**Dataset excerpts:**
◆ ◆ ◆ ◆

8226. KLMA_90002_OG_M1_ER no real function3
   KLMA_90002_OG_M1_misf_G1 → KLMA_90002_OG_M1_misf_G2  (endoplasmic reticulum)

8227. KLMA_90002_OG_M1_ER no real function4
   KLMA_90002_OG_M1_misf_G2 → KLMA_90002_OG_M1_misf_G3  (endoplasmic reticulum)

8228. KLMA 90002 OG M1 GPImisfoldII
   KLMA_90002_OG_M1_misf_G3 → KLMA_90002_OG_M1_misf_G4  (endoplasmic reticulum)

8229. KLMA_90002_OG_M1_Survaliancecplx formation of misfoled protein_Yos9p_Hrd3p_Hrd1p_Usa1p_Der1p
   KLMA_90002_OG_M1_misf_G4 → KLMA_90002_OG_M1_misf_G5  (endoplasmic reticulum)

8230. KLMA_90002_degradation_misfolding_c
   KLMA 90002 misfolding → KLMA 90002 subunit  (cytoplasm)

8231. r_KLMA_90002_subunit_degradation
   293 ATP + 293 H2O + KLMA 90002 subunit → 293 H+ + 293 ADP + 293 phosphate + 11 L-glycine + 15 L-serine + 15 L-glutamate + 10 L-glutamine + 13 L-aspartate + 14 L-alanine + 7 L-asparagine + 5 L-arginine + 11 L-threonine + 3 L-cysteine + 5 L-tryptophan + 4 L-methionine + 24 L-leucine + 19 L-valine + 26 L-isoleucine + 7 L-lysine + 11 L-proline + 5 L-histidine + 12 L-phenylalanine + 10 L-tyrosine  (cytoplasm)

8232. KLMA 90002 OG M1 cycle accumulation
   KLMA_90002_OG_M1_misf → KLMA_90002_OG_M1_misf2  (endoplasmic reticulum)

8233. KLMA 90002 OG M1 GLOG Golgi O linked manosylation I sec Kre2p ktr1p ktr3p complex
   3 GDP-alpha-D-mannose[Golgi] + KLMA 90002 OG M1[Golgi] → 3 GDP[Golgi] + KLMA 90002 OG M1 GOG G1[Golgi]  (Golgi)

8234. KLMA 90002 OG M1 GLOG Golgi O linked manosylation II sec Mnn1p complex
   2 GDP-alpha-D-mannose[Golgi] + KLMA 90002 OG M1 GOG G1[Golgi] → 2 GDP[Golgi] + KLMA 90002 OG M1 GOG G2[Golgi]  (Golgi)

8235. KLMA_90002_OG_M1_GOG_G2 Mature
   KLMA 90002 OG M1 GOG G2[Golgi] → KLMA 90002 OG M1 GOG G2 mature[Golgi]  (Golgi)

8236. KLMA 90003 OG M1 M9 ERAD2B
   KLMA_90003_OG_M1_M9_misf → KLMA_90003_OG_M1_M9_misf_G1  (endoplasmic reticulum)

8237. KLMA 90003 OG M1 M9 GPImisfoldII
   KLMA_90003_OG_M1_M9_misf_G3 → KLMA_90003_OG_M1_M9_misf_G4  (endoplasmic reticulum)

8238. KLMA_90003_OG_M1_M9_Survaliancecplx formation of misfoled protein_Yos9p_Hrd3p_Hrd1p_Usa1p_Der1p
   KLMA_90003_OG_M1_M9_misf_G4 → KLMA_90003_OG_M1_M9_misf_G5  (endoplasmic reticulum)

8239. KLMA_90003_degradation_misfolding_c
   KLMA 90003 misfolding → KLMA 90003 subunit  (cytoplasm)

8240. r_KLMA_90003_subunit_degradation
   471 ATP + 471 H2O + KLMA 90003 subunit → 471 H+ + 471 ADP + 471 phosphate + 30 L-glycine + 23 L-serine + 6 L-glutamate + 7 L-glutamine + 7 L-aspartate + 21 L-alanine + 16 L-asparagine + 10 L-arginine + 16 L-threonine + 5 L-cysteine + 8 L-tryptophan + 11 L-methionine + 42 L-leucine + 34 L-valine + 37 L-isoleucine + 6 L-lysine + 18 L-proline + 13 L-histidine + 37 L-phenylalanine + 17 L-tyrosine  (cytoplasm)

8241. KLMA 90003 OG M1 M9 cycle accumulation
   KLMA_90003_OG_M1_M9_misf → KLMA_90003_OG_M1_M9_misf2  (endoplasmic reticulum)

8242. KLMA 90003 OG M1 M8 GLNG Golgi N linked glycosylation I sec Och1p complex
   GDP-alpha-D-mannose[Golgi] + KLMA 90003 OG M1 M8[Golgi] → GDP[Golgi] + KLMA 90003 OG M1 M8 GNG G1[Golgi]  (Golgi)

8243. KLMA 90003 OG M1 M8 GLNG Golgi N linked glycosylation II sec MPOLI complex
   GDP-alpha-D-mannose[Golgi] + KLMA 90003 OG M1 M8 GNG G1[Golgi] → GDP[Golgi] + KLMA 90003 OG M1 M8 GNG G2[Golgi]  (Golgi)

8244. KLMA 90003 OG M1 M8 GLNG Golgi N linked glycosylation III sec MPoLII complex
   7.8 GDP-alpha-D-mannose[Golgi] + KLMA 90003 OG M1 M8 GNG G2[Golgi] → 7.8 GDP[Golgi] + KLMA 90003 OG M1 M8 GNG G3[Golgi]  (Golgi)

8245. KLMA 90003 OG M1 M8 GLNG Golgi N linked glycosylation II sec Mnn1p Mnn2p Mnn5p complex
   GDP-alpha-D-mannose[Golgi] + KLMA 90003 OG M1 M8 GNG G3[Golgi] → GDP[Golgi] + KLMA 90003 OG M1 M8 GNG G4[Golgi]  (Golgi)

8246. KLMA 90003 OG M1 M8 GNG G4 GLOG Golgi O linked manosylation I sec Kre2p ktr1p ktr3p complex
   3 GDP-alpha-D-mannose[Golgi] + KLMA 90003 OG M1 M8 GNG G4[Golgi] → 3 GDP[Golgi] + KLMA 90003 OG M1 M8 GNG G4 GOG G1[Golgi]  (Golgi)

8247. KLMA 90003 OG M1 M8 GNG G4 GLOG Golgi O linked manosylation II sec Mnn1p complex
   2 GDP-alpha-D-mannose[Golgi] + KLMA 90003 OG M1 M8 GNG G4 GOG G1[Golgi] → 2 GDP[Golgi] + KLMA 90003 OG M1 M8 GNG G4 GOG G2[Golgi]  (Golgi)

8248. KLMA_90003_OG_M1_M8_GNG_G4_GOG_G2 Mature
   KLMA 90003 OG M1 M8 GNG G4 GOG G2[Golgi] → KLMA 90003 OG M1 M8 GNG G4 GOG G2 mature[Golgi]  (Golgi)

8249. KLMA_90009_ERAD2B
   KLMA_90009_misf → KLMA_90009_misf_G1  (endoplasmic reticulum)

8250. KLMA_90009_ER no real function3
   KLMA_90009_misf_G1 → KLMA_90009_misf_G2  (endoplasmic reticulum)

8251. KLMA_90009_ER no real function4
   KLMA_90009_misf_G2 → KLMA_90009_misf_G3  (endoplasmic reticulum)

8252. KLMA 90009 GPImisfoldII
   KLMA_90009_misf_G3 → KLMA_90009_misf_G4  (endoplasmic reticulum)

8253. KLMA_90009_Survaliancecplx formation of misfoled protein_Yos9p_Hrd3p_Hrd1p_Usa1p_Der1p
   KLMA_90009_misf_G4 → KLMA_90009_misf_G5  (endoplasmic reticulum)

8254. KLMA 90009 ERAD sec Dsk2p Rad23p Uba1p complex
   KLMA 90009 misf G6 → KLMA 90009 misfolding  (cytoplasm)

8255. KLMA_90009_degradation_misfolding_c
   KLMA 90009 misfolding → KLMA 90009 subunit  (cytoplasm)

8256. r_KLMA_90009_subunit_degradation
   35 ATP + 35 H2O + KLMA 90009 subunit → 35 H+ + 35 ADP + 35 phosphate + 2 L-serine + 2 L-glutamine + L-alanine + 2 L-arginine + L-methionine + 8 L-leucine + 2 L-valine + 3 L-isoleucine + L-lysine + L-proline + 3 L-phenylalanine + 2 L-tyrosine  (cytoplasm)

8257. KLMA_90009_cycle_accumulation
   KLMA_90009_misf → KLMA_90009_misf2  (endoplasmic reticulum)

8258. KLMA_90009 Mature
   KLMA_90009[Golgi] → KLMA 90009 mature[Golgi]  (Golgi)

8259. KLMA 90010 OG M1 M9 ERAD2B
   KLMA_90010_OG_M1_M9_misf → KLMA_90010_OG_M1_M9_misf_G1  (endoplasmic reticulum)

8260. KLMA 90010 OG M1 M9 GPImisfoldII
   KLMA_90010_OG_M1_M9_misf_G3 → KLMA_90010_OG_M1_M9_misf_G4  (endoplasmic reticulum)

8261. KLMA_90010_OG_M1_M9_Survaliancecplx formation of misfoled protein_Yos9p_Hrd3p_Hrd1p_Usa1p_Der1p
   KLMA_90010_OG_M1_M9_misf_G4 → KLMA_90010_OG_M1_M9_misf_G5  (endoplasmic reticulum)

8262. KLMA_90010_degradation_misfolding_c
   KLMA 90010 misfolding → KLMA 90010 subunit  (cytoplasm)

8263. r_KLMA_90010_subunit_degradation
   305 ATP + 305 H2O + KLMA 90010 subunit → 305 H+ + 305 ADP + 305 phosphate + 18 L-glycine + 24 L-serine + 3 L-glutamate + 3 L-glutamine + 3 L-aspartate + 11 L-alanine + 9 L-asparagine + 2 L-arginine + 15 L-threonine + 5 L-tryptophan + 4 L-methionine + 42 L-leucine + 19 L-valine + 28 L-isoleucine + 6 L-lysine + 8 L-proline + 4 L-histidine + 23 L-phenylalanine + 9 L-tyrosine  (cytoplasm)

8264. KLMA 90010 OG M1 M9 cycle accumulation
   KLMA_90010_OG_M1_M9_misf → KLMA_90010_OG_M1_M9_misf2  (endoplasmic reticulum)

8265. KLMA 90010 OG M1 M8 GLNG Golgi N linked glycosylation I sec Och1p complex
   GDP-alpha-D-mannose[Golgi] + KLMA 90010 OG M1 M8[Golgi] → GDP[Golgi] + KLMA 90010 OG M1 M8 GNG G1[Golgi]  (Golgi)

8266. KLMA 90010 OG M1 M8 GLNG Golgi N linked glycosylation II sec MPOLI complex
   GDP-alpha-D-mannose[Golgi] + KLMA 90010 OG M1 M8 GNG G1[Golgi] → GDP[Golgi] + KLMA 90010 OG M1 M8 GNG G2[Golgi]  (Golgi)

8267. KLMA 90010 OG M1 M8 GLNG Golgi N linked glycosylation III sec MPoLII complex
   7.8 GDP-alpha-D-mannose[Golgi] + KLMA 90010 OG M1 M8 GNG G2[Golgi] → 7.8 GDP[Golgi] + KLMA 90010 OG M1 M8 GNG G3[Golgi]  (Golgi)

8268. KLMA 90010 OG M1 M8 GLNG Golgi N linked glycosylation II sec Mnn1p Mnn2p Mnn5p complex
   GDP-alpha-D-mannose[Golgi] + KLMA 90010 OG M1 M8 GNG G3[Golgi] → GDP[Golgi] + KLMA 90010 OG M1 M8 GNG G4[Golgi]  (Golgi)

8269. KLMA 90010 OG M1 M8 GNG G4 GLOG Golgi O linked manosylation I sec Kre2p ktr1p ktr3p complex
   3 GDP-alpha-D-mannose[Golgi] + KLMA 90010 OG M1 M8 GNG G4[Golgi] → 3 GDP[Golgi] + KLMA 90010 OG M1 M8 GNG G4 GOG G1[Golgi]  (Golgi)

8270. KLMA 90010 OG M1 M8 GNG G4 GLOG Golgi O linked manosylation II sec Mnn1p complex
   2 GDP-alpha-D-mannose[Golgi] + KLMA 90010 OG M1 M8 GNG G4 GOG G1[Golgi] → 2 GDP[Golgi] + KLMA 90010 OG M1 M8 GNG G4 GOG G2[Golgi]  (Golgi)

8271. KLMA_90010_OG_M1_M8_GNG_G4_GOG_G2 Mature
   KLMA 90010 OG M1 M8 GNG G4 GOG G2[Golgi] → KLMA 90010 OG M1 M8 GNG G4 GOG G2 mature[Golgi]  (Golgi)

8272. KLMA 90011 OG M1 M9 ERAD2B
   KLMA_90011_OG_M1_M9_misf → KLMA_90011_OG_M1_M9_misf_G1  (endoplasmic reticulum)

8273. KLMA 90011 OG M1 M9 GPImisfoldII
   KLMA_90011_OG_M1_M9_misf_G3 → KLMA_90011_OG_M1_M9_misf_G4  (endoplasmic reticulum)

8274. KLMA_90011_OG_M1_M9_Survaliancecplx formation of misfoled protein_Yos9p_Hrd3p_Hrd1p_Usa1p_Der1p
   KLMA_90011_OG_M1_M9_misf_G4 → KLMA_90011_OG_M1_M9_misf_G5  (endoplasmic reticulum)

8275. KLMA_90011_degradation_misfolding_c
   KLMA 90011 misfolding → KLMA 90011 subunit  (cytoplasm)

8276. r_KLMA_90011_subunit_degradation
   322 ATP + 322 H2O + KLMA 90011 subunit → 322 H+ + 322 ADP + 322 phosphate + 20 L-glycine + 14 L-serine + 5 L-glutamate + 3 L-glutamine + 5 L-aspartate + 19 L-alanine + 6 L-asparagine + 5 L-arginine + 22 L-threonine + L-cysteine + 9 L-tryptophan + 9 L-methionine + 33 L-leucine + 21 L-valine + 25 L-isoleucine + 2 L-lysine + 6 L-proline + 12 L-histidine + 15 L-phenylalanine + 17 L-tyrosine  (cytoplasm)

8277. KLMA 90011 OG M1 M9 cycle accumulation
   KLMA_90011_OG_M1_M9_misf → KLMA_90011_OG_M1_M9_misf2  (endoplasmic reticulum)

8278. KLMA 90011 OG M1 M8 GLNG Golgi N linked glycosylation I sec Och1p complex
   GDP-alpha-D-mannose[Golgi] + KLMA 90011 OG M1 M8[Golgi] → GDP[Golgi] + KLMA 90011 OG M1 M8 GNG G1[Golgi]  (Golgi)

8279. KLMA 90011 OG M1 M8 GLNG Golgi N linked glycosylation II sec MPOLI complex
   GDP-alpha-D-mannose[Golgi] + KLMA 90011 OG M1 M8 GNG G1[Golgi] → GDP[Golgi] + KLMA 90011 OG M1 M8 GNG G2[Golgi]  (Golgi)

8280. KLMA 90011 OG M1 M8 GLNG Golgi N linked glycosylation III sec MPoLII complex
   7.8 GDP-alpha-D-mannose[Golgi] + KLMA 90011 OG M1 M8 GNG G2[Golgi] → 7.8 GDP[Golgi] + KLMA 90011 OG M1 M8 GNG G3[Golgi]  (Golgi)

8281. KLMA 90011 OG M1 M8 GLNG Golgi N linked glycosylation II sec Mnn1p Mnn2p Mnn5p complex
   GDP-alpha-D-mannose[Golgi] + KLMA 90011 OG M1 M8 GNG G3[Golgi] → GDP[Golgi] + KLMA 90011 OG M1 M8 GNG G4[Golgi]  (Golgi)

8282. KLMA 90011 OG M1 M8 GNG G4 GLOG Golgi O linked manosylation I sec Kre2p ktr1p ktr3p complex
   3 GDP-alpha-D-mannose[Golgi] + KLMA 90011 OG M1 M8 GNG G4[Golgi] → 3 GDP[Golgi] + KLMA 90011 OG M1 M8 GNG G4 GOG G1[Golgi]  (Golgi)

8283. KLMA 90011 OG M1 M8 GNG G4 GLOG Golgi O linked manosylation II sec Mnn1p complex
   2 GDP-alpha-D-mannose[Golgi] + KLMA 90011 OG M1 M8 GNG G4 GOG G1[Golgi] → 2 GDP[Golgi] + KLMA 90011 OG M1 M8 GNG G4 GOG G2[Golgi]  (Golgi)

8284. KLMA_90011_OG_M1_M8_GNG_G4_GOG_G2 Mature
   KLMA 90011 OG M1 M8 GNG G4 GOG G2[Golgi] → KLMA 90011 OG M1 M8 GNG G4 GOG G2 mature[Golgi]  (Golgi)

8285. KLMA 90012 OG M1 ERAD2B
   KLMA_90012_OG_M1_misf → KLMA_90012_OG_M1_misf_G1  (endoplasmic reticulum)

◆ ◆ ◆ ◆

**Exercise requirements:** From the entries above, restate word for word the lines from the line containing "8256. r_KLMA_90009_subunit_degradation" to the line containing "8264. KLMA 90010 OG M1 M9 cycle accumulation", both ends included, and nothing more.

**Finished task:**
8256. r_KLMA_90009_subunit_degradation
   35 ATP + 35 H2O + KLMA 90009 subunit → 35 H+ + 35 ADP + 35 phosphate + 2 L-serine + 2 L-glutamine + L-alanine + 2 L-arginine + L-methionine + 8 L-leucine + 2 L-valine + 3 L-isoleucine + L-lysine + L-proline + 3 L-phenylalanine + 2 L-tyrosine  (cytoplasm)

8257. KLMA_90009_cycle_accumulation
   KLMA_90009_misf → KLMA_90009_misf2  (endoplasmic reticulum)

8258. KLMA_90009 Mature
   KLMA_90009[Golgi] → KLMA 90009 mature[Golgi]  (Golgi)

8259. KLMA 90010 OG M1 M9 ERAD2B
   KLMA_90010_OG_M1_M9_misf → KLMA_90010_OG_M1_M9_misf_G1  (endoplasmic reticulum)

8260. KLMA 90010 OG M1 M9 GPImisfoldII
   KLMA_90010_OG_M1_M9_misf_G3 → KLMA_90010_OG_M1_M9_misf_G4  (endoplasmic reticulum)

8261. KLMA_90010_OG_M1_M9_Survaliancecplx formation of misfoled protein_Yos9p_Hrd3p_Hrd1p_Usa1p_Der1p
   KLMA_90010_OG_M1_M9_misf_G4 → KLMA_90010_OG_M1_M9_misf_G5  (endoplasmic reticulum)

8262. KLMA_90010_degradation_misfolding_c
   KLMA 90010 misfolding → KLMA 90010 subunit  (cytoplasm)

8263. r_KLMA_90010_subunit_degradation
   305 ATP + 305 H2O + KLMA 90010 subunit → 305 H+ + 305 ADP + 305 phosphate + 18 L-glycine + 24 L-serine + 3 L-glutamate + 3 L-glutamine + 3 L-aspartate + 11 L-alanine + 9 L-asparagine + 2 L-arginine + 15 L-threonine + 5 L-tryptophan + 4 L-methionine + 42 L-leucine + 19 L-valine + 28 L-isoleucine + 6 L-lysine + 8 L-proline + 4 L-histidine + 23 L-phenylalanine + 9 L-tyrosine  (cytoplasm)

8264. KLMA 90010 OG M1 M9 cycle accumulation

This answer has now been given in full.